[Reaction sequence 12]
(1) L-Valine <=> 3-Methyl-2-oxobutanoic acid. L-Valine + 2-Oxoglutarate <=> 3-Methyl-2-oxobutanoic acid + L-Glutamate (R01214, EC 2.6.1.42). Catalysed by branched-chain amino acid aminotransferase: ilvE (EF1793).
(2) 3-Methyl-2-oxobutanoic acid <=> 2-Dehydropantoate. 5,10-Methylenetetrahydrofolate + 3-Methyl-2-oxobutanoic acid + H2O <=> Tetrahydrofolate + 2-Dehydropantoate (R01226, EC 2.1.2.11). Catalysed by 3-methyl-2-oxobutanoate hydroxymethyltransferase: panB (EF1860).
(3) 2-Dehydropantoate <=> (R)-Pantoate. (R)-Pantoate + NADP+ <=> 2-Dehydropantoate + NADPH + H+ (R02472, EC 1.1.1.169). Catalysed by 2-dehydropantoate 2-reductase: EF0517, EF1655, EF2445.
(4) New starting compound: L-Aspartate <=> beta-Alanine. L-Aspartate <=> beta-Alanine + CO2 (R00489, EC 4.1.1.11). Catalysed by aspartate 1-decarboxylase: panD (EF1858).
(5) (R)-Pantoate + beta-Alanine <=> Pantothenate. ATP + (R)-Pantoate + beta-Alanine <=> AMP + Diphosphate + Pantothenate (R02473, EC 6.3.2.1). Catalysed by pantoate--beta-alanine ligase: panC (EF1859).

[Reaction sequence 13]
(1) Ascorbate <=> L-Ascorbate 6-phosphate. Protein N(pi)-phospho-L-histidine + Ascorbate <=> Protein histidine + L-Ascorbate 6-phosphate (R07671, EC 2.7.1.194). Catalysed by ascorbate PTS system EIIA or EIIAB component: EF1126; ascorbate PTS system EIIB component: sgaB (EF1128), EF2965; ascorbate PTS system EIIC component: sgaT (EF1127), ulaA (EF2964).
(2) L-Ascorbate 6-phosphate <=> 3-Dehydro-L-gulonate 6-phosphate. L-Ascorbate 6-phosphate + H2O <=> 3-Dehydro-L-gulonate 6-phosphate (R07677, EC 3.1.1.-). Catalysed by L-ascorbate 6-phosphate lactonase: EF1125.
(3) 3-Dehydro-L-gulonate 6-phosphate <=> L-Xylulose 5-phosphate. 3-Dehydro-L-gulonate 6-phosphate + H+ <=> L-Xylulose 5-phosphate + CO2 (R07125, EC 4.1.1.85). Catalysed by 3-dehydro-L-gulonate-6-phosphate decarboxylase: EF1129.
(4) L-Xylulose 5-phosphate <=> L-Ribulose 5-phosphate. L-Ribulose 5-phosphate <=> L-Xylulose 5-phosphate (R03244, EC 5.1.3.22). Catalysed by L-ribulose-5-phosphate 3-epimerase: EF1130.
(5) L-Ribulose 5-phosphate <=> D-Xylulose 5-phosphate (R05850, EC 5.1.3.4). Catalysed by L-ribulose-5-phosphate 4-epimerase: araD (EF1131).

[Reaction sequence 14]
(1) IMP <=> N6-(1,2-Dicarboxyethyl)-AMP. GTP + IMP + L-Aspartate <=> GDP + Orthophosphate + N6-(1,2-Dicarboxyethyl)-AMP (R01135, EC 6.3.4.4). Catalysed by adenylosuccinate synthase: purA (EF0014).
(2) N6-(1,2-Dicarboxyethyl)-AMP <=> AMP. N6-(1,2-Dicarboxyethyl)-AMP <=> Fumarate + AMP (R01083, EC 4.3.2.2). Catalysed by adenylosuccinate lyase: purB.
(3) AMP <=> ADP. ATP + AMP <=> 2 ADP (R00127, EC 2.7.4.3). Catalysed by adenylate kinase: adk (EF0228).
(4) ADP <=> ATP. ATP + NDP <=> ADP + Nucleoside triphosphate (R00331, EC 2.7.4.6). Catalysed by nucleoside-diphosphate kinase: EF1036.

[Reaction sequence 15]
(1) Tetrahydrofolate <=> 5,10-Methylenetetrahydrofolate. 5,10-Methylenetetrahydrofolate + Glycine + H2O <=> Tetrahydrofolate + L-Serine (R00945, EC 2.1.2.1). Catalysed by glycine hydroxymethyltransferase: glyA (EF2550).
(2) 5,10-Methylenetetrahydrofolate <=> 5,10-Methenyltetrahydrofolate. 5,10-Methylenetetrahydrofolate + NADP+ <=> 5,10-Methenyltetrahydrofolate + NADPH (R01220, EC 1.5.1.5). Catalysed by methylenetetrahydrofolate dehydrogenase (NADP+) / methenyltetrahydrofolate cyclohydrolase: folD (EF0978).
(3) 5,10-Methenyltetrahydrofolate <=> 10-Formyltetrahydrofolate. 5,10-Methenyltetrahydrofolate + H2O <=> 10-Formyltetrahydrofolate + H+ (R01655, EC 3.5.4.9). Catalysed by methylenetetrahydrofolate dehydrogenase (NADP+) / methenyltetrahydrofolate cyclohydrolase: folD.

This pathway is Metabolic pathways - Enterococcus faecalis V583.
KEGG pathway efa01100
Class: Pathway map
L-lysine biosynthesis V in Deinococcus gobiensis I-0
Subsystem of KBase model GCF_000252445.1, a genome-scale metabolic model of Deinococcus gobiensis I-0. It holds 4 reactions and 4 genes.
The model file names no subsystems; reactions are grouped by the subsystem or pathway that their identifiers have in BiGG, VMH, KEGG or MetaCyc.

1. N2-acetyl-L-aminoadipate kinase (rxn04657_c0), EC 2.7.2.-
   ATP + N2-Acetyl-L-aminoadipate ⇌ ADP + N2-Acetyl-L-aminoadipyl-delta-phosphate  (cytosol)
   Genes: DGO_RS07020

2. rxn04658 (rxn04658_c0), EC 1.2.1.-
   NADPH + H+ + N2-Acetyl-L-aminoadipyl-delta-phosphate → NADP + Phosphate + N2-Acetyl-L-aminoadipate semialdehyde  (cytosol)
   Genes: DGO_RS08125

3. rxn04659 (rxn04659_c0), EC 2.6.1.-
   L-Glutamate + N2-Acetyl-L-aminoadipate semialdehyde ⇌ 2-Oxoglutarate + N2-Acetyl-L-lysine  (cytosol)
   Genes: DGO_RS08725

4. rxn04660 (rxn04660_c0), EC 3.5.1.-
   H2O + N2-Acetyl-L-lysine ⇌ Acetate + L-Lysine  (cytosol)
   Genes: DGO_RS04685
# Biosynthesis of secondary metabolites - Rhizobium rhizogenes K599 (part 2 of 3)
KEGG pathway aro01110
Organism: Rhizobium rhizogenes K599 (Prokaryotes > Bacteria > Alphaproteobacteria > Rhizobium)

[Siroheme biosynthesis, glutamyl-tRNA => siroheme (module M00846, partly present)]
(8) Sirohydrochlorin <=> Siroheme. Siroheme + 2 H+ <=> Fe2+ + Sirohydrochlorin (R02864, EC 4.99.1.4). Catalysed by uroporphyrin-III C-methyltransferase / precorrin-2 dehydrogenase / sirohydrochlorin ferrochelatase: cobA.

[Ornithine-ammonia cycle (module M00978, partly present)]
(1) Ammonia <=> L-Glutamine. ATP + L-Glutamate + Ammonia <=> ADP + Orthophosphate + L-Glutamine (R00253, EC 6.3.1.2). Catalysed by glutamine synthetase: B0909_00875, B0909_02390, glnA (B0909_04170), B0909_10615, B0909_12535, glnT (B0909_19475).
(2) L-Glutamine <=> Carbamoyl phosphate. 2 ATP + L-Glutamine + HCO3- + H2O <=> 2 ADP + Orthophosphate + L-Glutamate + Carbamoyl phosphate (R00575, EC 6.3.5.5). Catalysed by carbamoyl-phosphate synthase large subunit: B0909_02205; carbamoyl-phosphate synthase small subunit: B0909_02245.
(3) Carbamoyl phosphate <=> L-Citrulline. Carbamoyl phosphate + L-Ornithine <=> Orthophosphate + L-Citrulline (R01398, EC 2.1.3.3). Catalysed by ornithine carbamoyltransferase: argF (B0909_11305), B0909_11430.
(4) L-Citrulline <=> N-(L-Arginino)succinate. ATP + L-Citrulline + L-Aspartate <=> AMP + Diphosphate + N-(L-Arginino)succinate (R01954, EC 6.3.4.5). Catalysed by argininosuccinate synthase: B0909_25360.
(5) N-(L-Arginino)succinate <=> L-Arginine. N-(L-Arginino)succinate <=> Fumarate + L-Arginine (R01086, EC 4.3.2.1). Catalysed by argininosuccinate lyase: argH (B0909_14250), argH (B0909_20650).
(6) L-Arginine <=> CO2 + Ammonia. Reaction R13308. No gene of this genome is placed on this step.

[Pantothenate biosynthesis, valine/L-aspartate => pantothenate (module M00119, partly present)]
(1) L-Valine <=> 3-Methyl-2-oxobutanoic acid. Reaction R01214 (B0909_09095), as in step 5 of module M00019.
(2) 3-Methyl-2-oxobutanoic acid <=> 2-Dehydropantoate. 5,10-Methylenetetrahydrofolate + 3-Methyl-2-oxobutanoic acid + H2O <=> Tetrahydrofolate + 2-Dehydropantoate (R01226, EC 2.1.2.11). Catalysed by 3-methyl-2-oxobutanoate hydroxymethyltransferase: panB (B0909_21215).
(3) 2-Dehydropantoate <=> (R)-Pantoate. Reaction R02472. No gene of this genome is placed on this step.
(4) New starting compound: L-Aspartate <=> beta-Alanine. L-Aspartate <=> beta-Alanine + CO2 (R00489, EC 4.1.1.11). Catalysed by aspartate 1-decarboxylase: B0909_24110.
(5) (R)-Pantoate + beta-Alanine <=> Pantothenate. ATP + (R)-Pantoate + beta-Alanine <=> AMP + Diphosphate + Pantothenate (R02473, EC 6.3.2.1). Catalysed by pantoate--beta-alanine ligase: B0909_21220.

[Phenylalanine biosynthesis, chorismate => phenylpyruvate => phenylalanine (module M00024, partly present)]
(1) Chorismate <=> Prephenate (R01715, EC 5.4.99.5). Catalysed by chorismate mutase: B0909_25530.
(2) Prephenate <=> Phenylpyruvate. Prephenate <=> Phenylpyruvate + H2O + CO2 (R01373, EC 4.2.1.51). Catalysed by prephenate dehydratase: B0909_12995.
(3) Phenylpyruvate <=> L-Phenylalanine. L-Phenylalanine + 2-Oxoglutarate <=> Phenylpyruvate + L-Glutamate (R00694, EC 2.6.1.1, 2.6.1.9). Catalysed by aspartate aminotransferase: B0909_02115, B0909_19025; histidinol-phosphate aminotransferase: B0909_08320, B0909_20580.

[Trehalose biosynthesis, D-glucose-1P => trehalose (module M00565, partly present)]
(1) D-Glucose 1-phosphate <=> ADP-glucose. ATP + D-Glucose 1-phosphate <=> Diphosphate + ADP-glucose (R00948, EC 2.7.7.27). Catalysed by glucose-1-phosphate adenylyltransferase: glgC (B0909_17380).
(2) ADP-glucose <=> Amylose. ADP-glucose + Amylose <=> ADP + Amylose (R02421, EC 2.4.1.21). Catalysed by starch synthase: glgA (B0909_17385).
(3) Amylose <=> Starch (R02110, EC 2.4.1.18). Catalysed by 1,4-alpha-glucan branching enzyme: glgB (B0909_17375).
(4) Starch <=> Maltodextrin. Reaction R11261. No gene of this genome is placed on this step.
(5) Maltodextrin <=> 1-alpha-D-[(1->4)-alpha-D-Glucosyl](n-1)-alpha-D-glucopyranoside. Reaction R01824. No gene of this genome is placed on this step.
(6) 1-alpha-D-[(1->4)-alpha-D-Glucosyl](n-1)-alpha-D-glucopyranoside <=> alpha,alpha-Trehalose. Reaction R11256. No gene of this genome is placed on this step.

[Further reactions]
  Geranylgeranyl diphosphate <=> Prephytoene diphosphate. 2 Geranylgeranyl diphosphate <=> Diphosphate + Prephytoene diphosphate (R02065, EC 2.5.1.32). Catalysed by 15-cis-phytoene synthase: B0909_05335.
  Prephytoene diphosphate <=> 15-cis-Phytoene. Prephytoene diphosphate <=> Diphosphate + 15-cis-Phytoene (R04218, EC 2.5.1.32). Catalysed by 15-cis-phytoene synthase: B0909_05335.
  Acetyl-CoA <=> Acetoacetyl-CoA. 2 Acetyl-CoA <=> CoA + Acetoacetyl-CoA (R00238, EC 2.3.1.9). Catalysed by acetyl-CoA C-acetyltransferase: B0909_11145, B0909_18910, B0909_21255, B0909_25885.
  trans-Anhydromevalonate 5-phosphate <=> Isopentenyl phosphate. trans-Anhydromevalonate 5-phosphate <=> Isopentenyl phosphate + CO2 (R12895, EC 4.1.1.126). Catalysed by flavin prenyltransferase: B0909_15915.
  (5S,6S)-6-Amino-5-hydroxycyclohexa-1,3-diene-1-carboxylate <=> (1R,6S)-6-Amino-5-oxocyclohex-2-ene-1-carboxylate (R09707, EC 5.3.3.17). Catalysed by trans-2,3-dihydro-3-hydroxyanthranilate isomerase: B0909_06665.
  Chorismate <=> Isochorismate (R01717, EC 5.4.4.2). Catalysed by isochorismate synthase: B0909_15785.
  2-Phosphoglycolate <=> Glycolate. 2-Phosphoglycolate + H2O <=> Glycolate + Orthophosphate (R01334, EC 3.1.3.18). Catalysed by phosphoglycolate phosphatase: B0909_04935, B0909_06190, B0909_10000.
  Glycolate + Oxygen <=> Glyoxylate + Hydrogen peroxide (R00475, EC 1.1.3.15). Catalysed by glycolate dehydrogenase FAD-linked subunit: B0909_10185; glycolate dehydrogenase FAD-binding subunit: B0909_10175; glycolate dehydrogenase iron-sulfur subunit: B0909_10170.
  Glycine <=> L-Serine. 5,10-Methylenetetrahydrofolate + Glycine + H2O <=> Tetrahydrofolate + L-Serine (R00945, EC 2.1.2.1). Catalysed by glycine hydroxymethyltransferase: B0909_07525.
  Hydroxypyruvate <=> D-Glycerate. D-Glycerate + NAD+ <=> Hydroxypyruvate + NADH + H+ (R01388, EC 1.1.1.26, 1.1.1.81). Catalysed by glyoxylate reductase: B0909_13105; glyoxylate/hydroxypyruvate reductase: B0909_17525, B0909_21670.
One subsystem of Alcanivorax-pacificus (paromita98/RECONSTRUCTION-OF-GENOME-SCALE-METABOLIC-MODEL), a genome-scale metabolic model of Isoalcanivorax pacificus: 4 reactions and 9 genes.

1. S-Adenosyl-L-methionine:L-methionine S-methyltransferase, EC 2.1.1.12
   L-Methionine + S-Adenosyl-L-methionine ⇌ S-Adenosyl-homocysteine + S-Methyl-L-methionine  (cytosol)
   Genes: NZ_CP004387_1_227649_228827

2. p-cumic alcohol:NAD+ oxidoreductase, EC 1.2.1.8
   H2O + Betaine aldehyde + NAD → 2 H+ + NADH + BET  (cytosol)
   Genes: NZ_CP004387_1_1313407_1312079 or NZ_CP004387_1_1556280_1557737 or NZ_CP004387_1_1605592_1607118 or NZ_CP004387_1_2574997_2573390 or NZ_CP004387_1_2756643_2758037 or NZ_CP004387_1_2840648_2839215 or NZ_CP004387_1_773321_771885 or NZ_CP004387_1_913642_912062

3. p-Cumic alcohol:NADP+ oxidoreductase, EC 1.2.1.8
   H2O + Betaine aldehyde + NADP ⇌ 2 H+ + NADPH + BET  (cytosol)
   Genes: NZ_CP004387_1_1313407_1312079 or NZ_CP004387_1_1556280_1557737 or NZ_CP004387_1_1605592_1607118 or NZ_CP004387_1_2574997_2573390 or NZ_CP004387_1_2756643_2758037 or NZ_CP004387_1_2840648_2839215 or NZ_CP004387_1_773321_771885 or NZ_CP004387_1_913642_912062

4. S-Adenosyl-L-methionine:L-methionine S-methyltransferase, EC 2.1.1.12
   S-Adenosyl-L-methionine + Selenomethionine → S-Adenosyl-homocysteine + Se-Methylselenomethionine  (cytosol)
   Genes: NZ_CP004387_1_227649_228827

Subsystem: dimethylsulfoniopropanoate biosynthesis I (Wollastonia)
phaeogem Phytophthora infestans, a genome-scale metabolic model of Phytophthora infestans: subsystems with one or two reactions (part 2 of 9)

- (S)-5-hydroxyisourate + H2O -> (S)-2-oxo-4-hydroxy-4-carboxy-5-ureidoimidazoline + H+ in the cytosol. 5-Hydroxyisourate amidohydrolase, encoded by (PITG_22105T0) or (PITG_09891T0) or (PITG_22105T0 and PITG_11948T0).
- H+ + (S)-2-oxo-4-hydroxy-4-carboxy-5-ureidoimidazoline -> (S)-(+)-allantoin + CO2 in the cytosol. rxn04456, encoded by (PITG_22105T0 and PITG_11948T0) or (PITG_22105T0) or (PITG_18410T0 and PITG_22577T0 and PITG_18435T0 and PITG_18437T0) or (PITG_09891T0).
Subsystem: urate conversion to allantoin II

- (S)-5-hydroxyisourate + H2O -> (S)-2-oxo-4-hydroxy-4-carboxy-5-ureidoimidazoline + H+ in the cytosol. 5-Hydroxyisourate amidohydrolase, encoded by (PITG_22105T0) or (PITG_09891T0) or (PITG_22105T0 and PITG_11948T0).
- H+ + (S)-2-oxo-4-hydroxy-4-carboxy-5-ureidoimidazoline -> (S)-(+)-allantoin + CO2 in the cytosol. rxn04456, encoded by (PITG_22105T0 and PITG_11948T0) or (PITG_22105T0) or (PITG_18410T0 and PITG_22577T0 and PITG_18435T0 and PITG_18437T0) or (PITG_09891T0).
Subsystem: urate conversion to allantoin III

- H2O + (2Z,4E)-2-aminomuconate -> (3E)-2-oxohex-3-enedioate + ammonium in the cytosol. 2-aminomuconate aminohydrolase, encoded by PITG_00939T0.
Subsystem: 2-aminophenol degradation

- H2O + (2Z,4E)-2-aminomuconate -> (3E)-2-oxohex-3-enedioate + ammonium in the cytosol. 2-aminomuconate aminohydrolase, encoded by PITG_00939T0.
Subsystem: 2-amino-3-carboxymuconate semialdehyde degradation to 2-hydroxypentadienoate

- H2O + (2Z,4E)-2-aminomuconate -> (3E)-2-oxohex-3-enedioate + ammonium in the cytosol. 2-aminomuconate aminohydrolase, encoded by PITG_00939T0.
Subsystem: 2-amino-3-carboxymuconate semialdehyde degradation to glutaryl-CoA

- ATP [cytosol] + arsenous acid [cytosol] + H2O [cytosol] -> ADP [cytosol] + arsenous acid [extracellular] + phosphate [cytosol] + H+ [cytosol]. arsenite efflux via ATP hydrolysis, encoded by (PITG_05730T0 and PITG_05733T0) or (PITG_17787T0).
Subsystem: arsenate detoxification III (mycothiol)

- ATP [cytosol] + arsenous acid [cytosol] + H2O [cytosol] -> ADP [cytosol] + arsenous acid [extracellular] + phosphate [cytosol] + H+ [cytosol]. arsenite efflux via ATP hydrolysis, encoded by (PITG_05730T0 and PITG_05733T0) or (PITG_17787T0).
Subsystem: roxarsone degradation I
817.86 (emmamglass/PATHGENN): Monoterpenoid biosynthesis
Organism: Bacteroides fragilis
3 reactions and 1 gene.
The model file names no subsystems; reactions are grouped by the subsystem or pathway that their identifiers have in BiGG, VMH, KEGG or MetaCyc.

- O2 + Limonene + NADPH + H+ -> (-)-trans-Carveol + H2O + NADP in the cytosol. (-)-Limonene,NADPH:oxygen oxidoreductase (6-hydroxylating) (EC 1.14.13.48), encoded by ag:AAC25032.
- NADP + (-)-trans-Carveol <-> Carvol + NADPH + H+ in the cytosol. Carveol Dehydrogenase (EC 1.1.1.243), encoded by ag:AAC25032.
- NADPH + O2 + H+ + Limonene -> Perillyl alcohol + H2O + NADP in the cytosol. (-)-Limonene,NADPH:oxygen oxidoreductase (7-hydroxylating) (EC 1.14.13.49), encoded by ag:AAC25032.
Glyoxylate and dicarboxylate metabolism in Enterococcus faecium Aus0004
Subsystem of 1155766.14 (emmamglass/PATHGENN), a genome-scale metabolic model of Enterococcus faecium Aus0004. It holds 8 reactions and 11 genes.
The model file names no subsystems; reactions are grouped by the subsystem or pathway that their identifiers have in BiGG, VMH, KEGG or MetaCyc.

reaction | equation | compartment | EC | gene rule | PMID
rxn18964_c: 2-Keto-4-Hydroxyglutaric Aldolase | 4-Hydroxy-2-oxoglutarate <=> Glyoxalate + Pyruvate | cytosol | 4.1.3.16, 4.1.3.42 | efc:EFAU004_00253 | -
rxn34300_c: Glycolate dehydrogenase (NAD) | NAD + Glycolate <=> NADH + Glyoxalate + H+ | cytosol | 1.1.1.26, 1.1.1.29, 1.1.99.14 | tex:Teth514_1080 or hpel:HZS54_15730 | -
rxn35247_c: Phosphoglycolate Phosphatase, Glyoxysomal | 2-Phosphoglycolate + H2O => Glycolate + Phosphate | cytosol | 3.1.3.18 | lsj:LSJ_1548c or ruk:A4V00_10210 | -
rxn30763_c: (3R)-3-Hydroxybutanoyl-CoA hydro-lyase | (R)-3-Hydroxybutanoyl-CoA <=> Crotonyl-CoA + H2O | cytosol | 4.2.1.55 | efc:EFAU004_01552 | -
rxn19763_c: Aminomethyltransferase | NAD + Glycine + Tetrahydrofolate <=> NADH + CO2 + NH3 + 5-10-Methylenetetrahydrofolate | cytosol | 1.4.4.2, 1.8.1.4, 2.1.2.10 | efc:EFAU004_00556 or efc:EFAU004_01091 | -
rxn01305_c: 1,2-Ethanediol:Nad+ Oxidoreductase | 1,2-Ethanediol + NAD <=> Glycolaldehyde + NADH + H+ | cytosol | 1.1.1.77 | efc:EFAU004_00251 | -
rxn01015_c: Hydroxypyruvate Aldose-Ketose-Isomerase | Hydroxypyruvate <=> Tartronate semialdehyde | cytosol | 5.3.1.22 | meku:HUW50_15890 | -
rxn31381_c: CAT | 2 H2O2 => 2 H2O + O2 | cytosol | 1.11.1.21, 1.11.1.6 | rsa:RSal33209_0845 | -
31. Glycine transport via ABC system
   ATP [cytosol] + Glycine [periplasm] + H2O [cytosol] → ADP [cytosol] + Glycine [cytosol] + H+ [cytosol] + Phosphate [cytosol]
   Genes: FOUD01000003_1_118

32. H2s transport (diffusion)
   Hydrogen sulfide [cytosol] ⇌ Hydrogen sulfide [extracellular space]
   Genes: spontaneous

33. Bicarbonate transport via ABC
   ATP [cytosol] + H2O [cytosol] + Bicarbonate [extracellular space] → ADP [cytosol] + H+ [cytosol] + Bicarbonate [cytosol] + Phosphate [cytosol]
   Genes: FOUD01000003_1_181

34. Heme transport via ABC system, EC 3.6.3.41
   ATP [cytosol] + H2O [cytosol] + Protoheme [extracellular space] → ADP [cytosol] + H+ [cytosol] + Protoheme [cytosol] + Phosphate [cytosol]
   Genes: FOUD01000016_1_55

35. Mercury transport
   Mercury charged 2 [extracellular space] ⇌ Mercury charged 2 [cytosol]

36. L isoleucine reversible transport via proton symport
   H+ [extracellular space] + L-Isoleucine [extracellular space] → H+ [cytosol] + L-Isoleucine [cytosol]
   Genes: FOUD01000001_1_244

37. Myo-Inositol transport (transport mechanism unknown - evidence from biolog data)
   Myo-Inositol [extracellular space] ⇌ Myo-Inositol [cytosol]

38. Lactose transport via ABC system (import)
   ATP [cytosol] + H2O [cytosol] + Lactose [extracellular space] → ADP [cytosol] + H+ [cytosol] + Lactose [cytosol] + Phosphate [cytosol]

39. L leucine reversible transport via proton symport
   H+ [extracellular space] + L-Leucine [extracellular space] → H+ [cytosol] + L-Leucine [cytosol]
   Genes: FOUD01000001_1_244

40. L-leucine transport in via sodium symport
   L-Leucine [periplasm] + Sodium [periplasm] ⇌ L-Leucine [cytosol] + Sodium [cytosol]
   Genes: FOUD01000021_1_90

41. D-mannose transport via PEP:Pyr PTS
   D-Mannose [extracellular space] + Phosphoenolpyruvate [cytosol] → D-Mannose 6-phosphate [cytosol] + Pyruvate [cytosol]
   Genes: FOUD01000002_1_94 or (FOUD01000002_1_96 and FOUD01000005_1_11)

42. Melibiose transport via ABC system (import)
   ATP [cytosol] + H2O [cytosol] + Melibiose [extracellular space] → ADP [cytosol] + H+ [cytosol] + Melibiose [cytosol] + Phosphate [cytosol]

43. L methionine R oxide transport via ABC system
   ATP [cytosol] + H2O [cytosol] + L methionine R oxide [extracellular space] → ADP [cytosol] + H+ [cytosol] + L methionine R oxide [cytosol] + Phosphate [cytosol]
   Genes: FOUD01000008_1_18

44. L methionine S oxide transport via ABC system
   ATP [cytosol] + H2O [cytosol] + L Methionine S oxide [extracellular space] → ADP [cytosol] + H+ [cytosol] + L Methionine S oxide [cytosol] + Phosphate [cytosol]
   Genes: FOUD01000008_1_18

45. L-methionine transport via ABC system
   ATP [cytosol] + H2O [cytosol] + L-Methionine [extracellular space] → ADP [cytosol] + H+ [cytosol] + L-Methionine [cytosol] + Phosphate [cytosol]
   Genes: FOUD01000008_1_18

46. Magnesium transport in/out via permease (no H+)
   Magnesium [cytosol] ⇌ Magnesium [extracellular space]
   Genes: FOUD01000001_1_5

47. Manganese transport via ABC system, EC 3.6.3.35
   ATP [cytosol] + H2O [cytosol] + Manganese [extracellular space] → ADP [cytosol] + H+ [cytosol] + Manganese [cytosol] + Phosphate [cytosol]
   Genes: FOUD01000019_1_63

48. NADH: quinone oxidoreductas, NQR-type
   4 H+ [cytosol] + Sodium [cytosol] + NADH [cytosol] + Ubiquinone-8 [cytosol] → 3 H+ [periplasm] + Sodium [periplasm] + NAD+ [cytosol] + Ubiquinol-8 [cytosol]
   Genes: FOUD01000018_1_66 and FOUD01000018_1_67 and FOUD01000018_1_68 and FOUD01000018_1_69 and FOUD01000018_1_70 and FOUD01000018_1_71

49. Ammonia ireversible transport (periplasm)
   H+ [periplasm] + Ammonium [periplasm] → H+ [cytosol] + Ammonium [cytosol]
   Genes: FOUD01000011_1_76 or FOUD01000011_1_99

50. Nickel transport via ABC system, EC 3.6.3.24
   ATP [cytosol] + H2O [cytosol] + Nickel [extracellular space] → ADP [cytosol] + H+ [cytosol] + Nickel [cytosol] + Phosphate [cytosol]
   Genes: FOUD01000010_1_6

51. Octadecanoate transport via proton symport
   H+ [periplasm] + Octadecanoate (n-C18:0) [periplasm] → H+ [cytosol] + Octadecanoate (n-C18:0) [cytosol]
   Genes: FOUD01000010_1_12

52. Octadecenoate transport via proton symport
   H+ [periplasm] + Octadecenoate (n-C18:1) [periplasm] → H+ [cytosol] + Octadecenoate (n-C18:1) [cytosol]
   Genes: FOUD01000010_1_12

53. Phosphate transport via ABC system, EC 3.6.3.27
   ATP [cytosol] + H2O [cytosol] + Phosphate [extracellular space] → ADP [cytosol] + H+ [cytosol] + 2 Phosphate [cytosol]
   Genes: FOUD01000005_1_23 or FOUD01000008_1_113 or FOUD01000008_1_7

What to do: Return, unchanged, the run of lines above that opens with the line containing "hydroxymethyltransferase: panB (EF1860)." and closes with the line containing "(1) IMP <=> N6-(1,2-Dicarboxyethyl)-AMP.". Include both.

The completed task:
(2) 3-Methyl-2-oxobutanoic acid <=> 2-Dehydropantoate. 5,10-Methylenetetrahydrofolate + 3-Methyl-2-oxobutanoic acid + H2O <=> Tetrahydrofolate + 2-Dehydropantoate (R01226, EC 2.1.2.11). Catalysed by 3-methyl-2-oxobutanoate hydroxymethyltransferase: panB (EF1860).
(3) 2-Dehydropantoate <=> (R)-Pantoate. (R)-Pantoate + NADP+ <=> 2-Dehydropantoate + NADPH + H+ (R02472, EC 1.1.1.169). Catalysed by 2-dehydropantoate 2-reductase: EF0517, EF1655, EF2445.
(4) New starting compound: L-Aspartate <=> beta-Alanine. L-Aspartate <=> beta-Alanine + CO2 (R00489, EC 4.1.1.11). Catalysed by aspartate 1-decarboxylase: panD (EF1858).
(5) (R)-Pantoate + beta-Alanine <=> Pantothenate. ATP + (R)-Pantoate + beta-Alanine <=> AMP + Diphosphate + Pantothenate (R02473, EC 6.3.2.1). Catalysed by pantoate--beta-alanine ligase: panC (EF1859).

[Reaction sequence 13]
(1) Ascorbate <=> L-Ascorbate 6-phosphate. Protein N(pi)-phospho-L-histidine + Ascorbate <=> Protein histidine + L-Ascorbate 6-phosphate (R07671, EC 2.7.1.194). Catalysed by ascorbate PTS system EIIA or EIIAB component: EF1126; ascorbate PTS system EIIB component: sgaB (EF1128), EF2965; ascorbate PTS system EIIC component: sgaT (EF1127), ulaA (EF2964).
(2) L-Ascorbate 6-phosphate <=> 3-Dehydro-L-gulonate 6-phosphate. L-Ascorbate 6-phosphate + H2O <=> 3-Dehydro-L-gulonate 6-phosphate (R07677, EC 3.1.1.-). Catalysed by L-ascorbate 6-phosphate lactonase: EF1125.
(3) 3-Dehydro-L-gulonate 6-phosphate <=> L-Xylulose 5-phosphate. 3-Dehydro-L-gulonate 6-phosphate + H+ <=> L-Xylulose 5-phosphate + CO2 (R07125, EC 4.1.1.85). Catalysed by 3-dehydro-L-gulonate-6-phosphate decarboxylase: EF1129.
(4) L-Xylulose 5-phosphate <=> L-Ribulose 5-phosphate. L-Ribulose 5-phosphate <=> L-Xylulose 5-phosphate (R03244, EC 5.1.3.22). Catalysed by L-ribulose-5-phosphate 3-epimerase: EF1130.
(5) L-Ribulose 5-phosphate <=> D-Xylulose 5-phosphate (R05850, EC 5.1.3.4). Catalysed by L-ribulose-5-phosphate 4-epimerase: araD (EF1131).

[Reaction sequence 14]
(1) IMP <=> N6-(1,2-Dicarboxyethyl)-AMP. GTP + IMP + L-Aspartate <=> GDP + Orthophosphate + N6-(1,2-Dicarboxyethyl)-AMP (R01135, EC 6.3.4.4). Catalysed by adenylosuccinate synthase: purA (EF0014).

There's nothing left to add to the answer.